> _DIRECTIONS_: Repeat exactly, and only, the lines of the entries below from the one with "Genes: PA3758 or PA3758 [NP_252447.1]" through the one with "6. D-Glucosamine 1-phosphate", both ends included.

> _DATA SUPPLIED_:
[Biotin biosynthesis, pimeloyl-ACP/CoA => biotin (module M00123, complete in this genome)]
Step 1: Pimeloyl-[acyl-carrier protein] <=> 8-Amino-7-oxononanoate. Pimeloyl-[acyl-carrier protein] + L-Alanine <=> 8-Amino-7-oxononanoate + Acyl-carrier protein + CO2 (R10124, EC 2.3.1.47). Catalysed by 8-amino-7-oxononanoate synthase: bioF (EHS13_28660).
Step 2: New starting compound: Pimeloyl-CoA <=> 8-Amino-7-oxononanoate. Pimeloyl-CoA + L-Alanine <=> 8-Amino-7-oxononanoate + CoA + CO2 (R03210, EC 2.3.1.47). Catalysed by 8-amino-7-oxononanoate synthase: bioF.
Step 3: 8-Amino-7-oxononanoate <=> 7,8-Diaminononanoate. S-Adenosyl-L-methionine + 8-Amino-7-oxononanoate <=> S-Adenosyl-4-methylthio-2-oxobutanoate + 7,8-Diaminononanoate (R03231, EC 2.6.1.62). Catalysed by adenosylmethionine---8-amino-7-oxononanoate aminotransferase: bioA (EHS13_28840).
Step 4: 7,8-Diaminononanoate <=> Dethiobiotin. ATP + 7,8-Diaminononanoate + CO2 <=> ADP + Orthophosphate + Dethiobiotin (R03182, EC 6.3.3.3). Catalysed by dethiobiotin synthetase: bioD (EHS13_28670).
Step 5: Dethiobiotin <=> Biotin. Dethiobiotin + Sulfur donor + 2 S-Adenosyl-L-methionine + 2 e- + 2 H+ <=> Biotin + 2 L-Methionine + 2 5'-Deoxyadenosine (R01078, EC 2.8.1.6). Catalysed by biotin synthase: bioB (EHS13_28665).

[Molybdenum cofactor biosynthesis, GTP => molybdenum cofactor (module M00880, complete in this genome)]
Step 1: GTP <=> (8S)-3',8-Cyclo-7,8-dihydroguanosine 5'-triphosphate. GTP + S-Adenosyl-L-methionine + Reduced acceptor <=> (8S)-3',8-Cyclo-7,8-dihydroguanosine 5'-triphosphate + 5'-Deoxyadenosine + L-Methionine + Acceptor (R09394, EC 4.1.99.22). Catalysed by GTP 3',8-cyclase: moaA (EHS13_06815).
Step 2: (8S)-3',8-Cyclo-7,8-dihydroguanosine 5'-triphosphate <=> Precursor Z. (8S)-3',8-Cyclo-7,8-dihydroguanosine 5'-triphosphate + H2O <=> Precursor Z + Diphosphate (R11372, EC 4.6.1.17). Catalysed by cyclic pyranopterin monophosphate synthase: moaC (EHS13_28265).
Step 3: Precursor Z <=> Molybdopterin. Precursor Z + 2 Thiocarboxy-[sulfur-carrier protein] <=> Molybdopterin + 2 Sulfur-carrier protein (R09395, EC 2.8.1.12). Catalysed by MoaE-MoaD fusion protein: EHS13_24540.
Step 4: Molybdopterin <=> Adenylated molybdopterin. ATP + Molybdopterin <=> Diphosphate + Adenylated molybdopterin (R09726, EC 2.7.7.75). Catalysed by molybdopterin adenylyltransferase: EHS13_28260.
Step 5: Adenylated molybdopterin <=> Molybdoenzyme molybdenum cofactor. Adenylated molybdopterin + Molybdate <=> Molybdoenzyme molybdenum cofactor + AMP + H2O (R09735, EC 2.10.1.1). Catalysed by molybdopterin molybdotransferase: EHS13_06035, EHS13_06590.

[Adenine ribonucleotide biosynthesis, IMP => ADP,ATP (module M00049, complete in this genome)]
Step 1: IMP <=> N6-(1,2-Dicarboxyethyl)-AMP. GTP + IMP + L-Aspartate <=> GDP + Orthophosphate + N6-(1,2-Dicarboxyethyl)-AMP (R01135, EC 6.3.4.4). Catalysed by adenylosuccinate synthase: EHS13_25590, EHS13_35765.
Step 2: N6-(1,2-Dicarboxyethyl)-AMP <=> AMP. N6-(1,2-Dicarboxyethyl)-AMP <=> Fumarate + AMP (R01083, EC 4.3.2.2). Catalysed by adenylosuccinate lyase: purB.
Step 3: AMP <=> ADP. ATP + AMP <=> 2 ADP (R00127, EC 2.7.4.3). Catalysed by adenylate kinase: EHS13_01235.
Step 4: ADP <=> ATP. ATP + NDP <=> ADP + Nucleoside triphosphate (R00331, EC 2.7.4.6). Catalysed by nucleoside-diphosphate kinase: EHS13_26885.

[Assimilatory sulfate reduction, sulfate => H2S (module M00176, complete in this genome)]
Step 1: Sulfate <=> Adenylyl sulfate. ATP + Sulfate <=> Diphosphate + Adenylyl sulfate (R00529, EC 2.7.7.4). Catalysed by sulfate adenylyltransferase: sat (EHS13_01300).
Step 2: Adenylyl sulfate <=> 3'-Phosphoadenylyl sulfate. ATP + Adenylyl sulfate <=> ADP + 3'-Phosphoadenylyl sulfate (R00509, EC 2.7.1.25). Catalysed by adenylylsulfate kinase: cysC (EHS13_17610), cysC (EHS13_29735).
Step 3: 3'-Phosphoadenylyl sulfate <=> Sulfite. Thioredoxin + 3'-Phosphoadenylyl sulfate <=> Thioredoxin disulfide + Sulfite + Adenosine 3',5'-bisphosphate (R02021, EC 1.8.4.8). Catalysed by phosphoadenosine phosphosulfate reductase: EHS13_01295.
Step 4: Sulfite <=> Hydrogen sulfide. Hydrogen sulfide + 3 NADP+ + 3 H2O <=> Sulfite + 3 NADPH + 3 H+ (R00858, EC 1.8.1.2). Catalysed by sulfite reductase (NADPH) flavoprotein alpha-component: EHS13_22740; sulfite reductase (NADPH) hemoprotein beta-component: cysI (EHS13_22735).

[Glycine cleavage system (module M00621, complete in this genome)]
Step 1: Glycine + Lipoylprotein <=> [Protein]-S8-aminomethyldihydrolipoyllysine + CO2 (R03425, EC 1.4.4.2). Catalysed by glycine cleavage system P protein (glycine dehydrogenase) subunit 1: EHS13_25410; glycine cleavage system P protein (glycine dehydrogenase) subunit 2: EHS13_25415.
Step 2: [Protein]-S8-aminomethyldihydrolipoyllysine + Tetrahydrofolate <=> Dihydrolipoylprotein + 5,10-Methylenetetrahydrofolate + Ammonia (R04125, EC 2.1.2.10). Catalysed by glycine cleavage system T protein (aminomethyltransferase): gcvT (EHS13_25405).
Step 3: Dihydrolipoylprotein <=> Lipoylprotein. Dihydrolipoylprotein + NAD+ <=> Lipoylprotein + NADH + H+ (R03815, EC 1.8.1.4). Catalysed by dihydrolipoyl dehydrogenase: lpdA.
One subsystem of Pseudomonas_aeruginosa_PAO1_SEED_model (cdanielmachado/carveme_paper), a genome-scale metabolic model of Pseudomonas aeruginosa PAO1: 13 reactions and 14 genes.
The model file names no subsystems; reactions are grouped by the subsystem or pathway that their identifiers have in BiGG, VMH, KEGG or MetaCyc.

1. CDPglucose 4,6-hydro-lyase, EC 4.2.1.45
   CDP-glucose => H2O + CDP-4-dehydro-6-deoxy-D-glucose  (cytosol_0)
   Genes: hutU [NP_253787.1] or hutU [PA5100]

2. CDP-4-dehydro-3,6-dideoxy-D-glucose:NADP+ 3-oxydoreductase, EC 1.17.1.1
   H2O + NADP + CDP-4-dehydro-3,6-dideoxy-D-glucose <=> NADPH + H+ + CDP-4-dehydro-6-deoxy-D-glucose  (cytosol_0)
   Genes: xdhA [NP_250215.1] or xdhB [NP_250214.1]

3. CDP-4-dehydro-3,6-dideoxy-D-glucose:NAD+ 3-oxydoreductase, EC 1.17.1.1
   H2O + NAD + CDP-4-dehydro-3,6-dideoxy-D-glucose <=> NADH + H+ + CDP-4-dehydro-6-deoxy-D-glucose  (cytosol_0)
   Genes: xdhA [NP_250215.1] or xdhB [NP_250214.1]

4. N-Acetyl-D-glucosamine-6-phosphate amidohydrolase, EC 3.5.1.25
   H2O + N-Acetyl-D-glucosamine 6-phosphate <=> Acetate + D-Glucosamine phosphate  (cytosol_0)
   Genes: PA3758 or PA3758 [NP_252447.1]

5. D glucosamine 6 phosphate aminohydrolase ketol isomerizing, EC 3.5.99.6
   H2O + D-Glucosamine phosphate => NH3 + D-fructose-6-phosphate  (cytosol_0)
   Genes: PA3759

6. D-Glucosamine 1-phosphate 1,6-phosphomutase, EC 5.4.2.10
   D-Glucosamine1-phosphate <=> D-Glucosamine phosphate  (cytosol_0)
   Genes: glmM [NP_253437.1] or glmM [PA4749]

7. N-Acetyl-D-glucosamine 6-phosphate 2-epimerase, EC 5.1.3.9
   N-Acetyl-D-glucosamine 6-phosphate <=> N-Acetylmannosamine 6-phosphate  (cytosol_0)
   Genes: PA1188

8. UDP-N-acetylmuramate:NADP+ oxidoreductase, EC 1.1.1.158, 1.3.1.98
   NADP + UDP-MurNAc <=> NADPH + H+ + UDP-N-acetylglucosamine enolpyruvate  (cytosol_0)
   Genes: murB [PA2977] or murB [NP_251667.1]

9. Phosphoenolpyruvate UDP N acetyl D glucosamine 1 carboxyvinyl transferase, EC 2.5.1.7
   UDP-N-acetylglucosamine + Phosphoenolpyruvate <=> Phosphate + UDP-N-acetylglucosamine enolpyruvate  (cytosol_0)
   Genes: murA [NP_253140.1] or murA [PA4450]

10. chitobiose N acetylglucosaminohydrolase, EC 3.2.1.52
   H2O + Chitobiose => 2 N-Acetyl-D-glucosamine  (cytosol_0)
   Genes: nagZ [NP_251695.1]

11. Acetyl-CoA:D-glucosamine-1-phosphate N-acetyltransferase, EC 2.3.1.157
   Acetyl-CoA + D-Glucosamine1-phosphate => CoA + H+ + N-Acetyl-D-glucosamine1-phosphate  (cytosol_0)
   Genes: glmU [PA5552] and glmU [PA5552]

12. UTP:N-acetyl-alpha-D-glucosamine-1-phosphate uridylyltransferase, EC 2.7.7.23
   UTP + N-Acetyl-D-glucosamine1-phosphate <=> PPi + UDP-N-acetylglucosamine  (cytosol_0)
   Genes: glmU [PA5552] and glmU [PA5552]

13. UDP-N-acetyl-D-glucosamine 4-epimerase, EC 5.1.3.2, 5.1.3.7
   UDP-N-acetylglucosamine <=> UDP-N-acetyl-D-galactosamine  (cytosol_0)
   Genes: galE [NP_250075.1] or galE [PA1384] or wbpK [PA3146] or PA4068

Subsystem: Amino sugar and nucleotide sugar metabolism
# Degradation of aromatic compounds - Nicotiana tomentosiformis
KEGG pathway nto01220
Organism: Nicotiana tomentosiformis (Eukaryotes > Plants > Eudicots > Nightshade family)
Class: Pathway map

Microorganisms are known to be capable of degrading diverse chemical substances including man-made chemicals in the environment that are mostly aromatic compounds. This diagram illustrates combination patterns of reaction modules for biodegradation of aromatic compounds, consisting of three main types of ring dihydroxylation modules, followed by meta- or ortho-cleavage modules, together with an optional preprocessing module for converting methyl group to carboxyl group on the aromatic ring.

Reactions
trans-Cinnamate => 4-Coumarate. trans-Cinnamate + [Reduced NADPH---hemoprotein reductase] + Oxygen <=> 4-Coumarate + [Oxidized NADPH---hemoprotein reductase] + H2O (R02253, EC 1.14.14.91). Catalysed by trans-cinnamate 4-monooxygenase: 104097044, 104101351, 104110622.
6-Hydroxyhexanoic acid => Adipate semialdehyde. 6-Hydroxyhexanoic acid + NADP+ <=> Adipate semialdehyde + NADPH + H+ (R05231, EC 1.1.1.2). Catalysed by alcohol dehydrogenase (NADP+): 104097840, 104108274, 104112826.
1-Hydroxymethylnaphthalene => 1-Naphthaldehyde. 1-Hydroxymethylnaphthalene + NAD+ <=> 1-Naphthaldehyde + NADH + H+ (R06917, EC 1.1.1.1). Catalysed by S-(hydroxymethyl)glutathione dehydrogenase / alcohol dehydrogenase: 104100122, 104106353, 104118260, 104119691.
(2-Naphthyl)methanol => 2-Naphthaldehyde. (2-Naphthyl)methanol + NAD+ <=> 2-Naphthaldehyde + NADH + H+ (R06927, EC 1.1.1.1). Catalysed by S-(hydroxymethyl)glutathione dehydrogenase / alcohol dehydrogenase: 104100122, 104106353, 104118260, 104119691.
Cinnamoyl-CoA => p-Coumaroyl-CoA. Cinnamoyl-CoA + [Reduced NADPH---hemoprotein reductase] + Oxygen <=> p-Coumaroyl-CoA + [Oxidized NADPH---hemoprotein reductase] + H2O (R08815, EC 1.14.14.91). Catalysed by trans-cinnamate 4-monooxygenase: 104097044, 104101351, 104110622.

> _THE COMPLETED TASK_:
   Genes: PA3758 or PA3758 [NP_252447.1]

5. D glucosamine 6 phosphate aminohydrolase ketol isomerizing, EC 3.5.99.6
   H2O + D-Glucosamine phosphate => NH3 + D-fructose-6-phosphate  (cytosol_0)
   Genes: PA3759

6. D-Glucosamine 1-phosphate 1,6-phosphomutase, EC 5.4.2.10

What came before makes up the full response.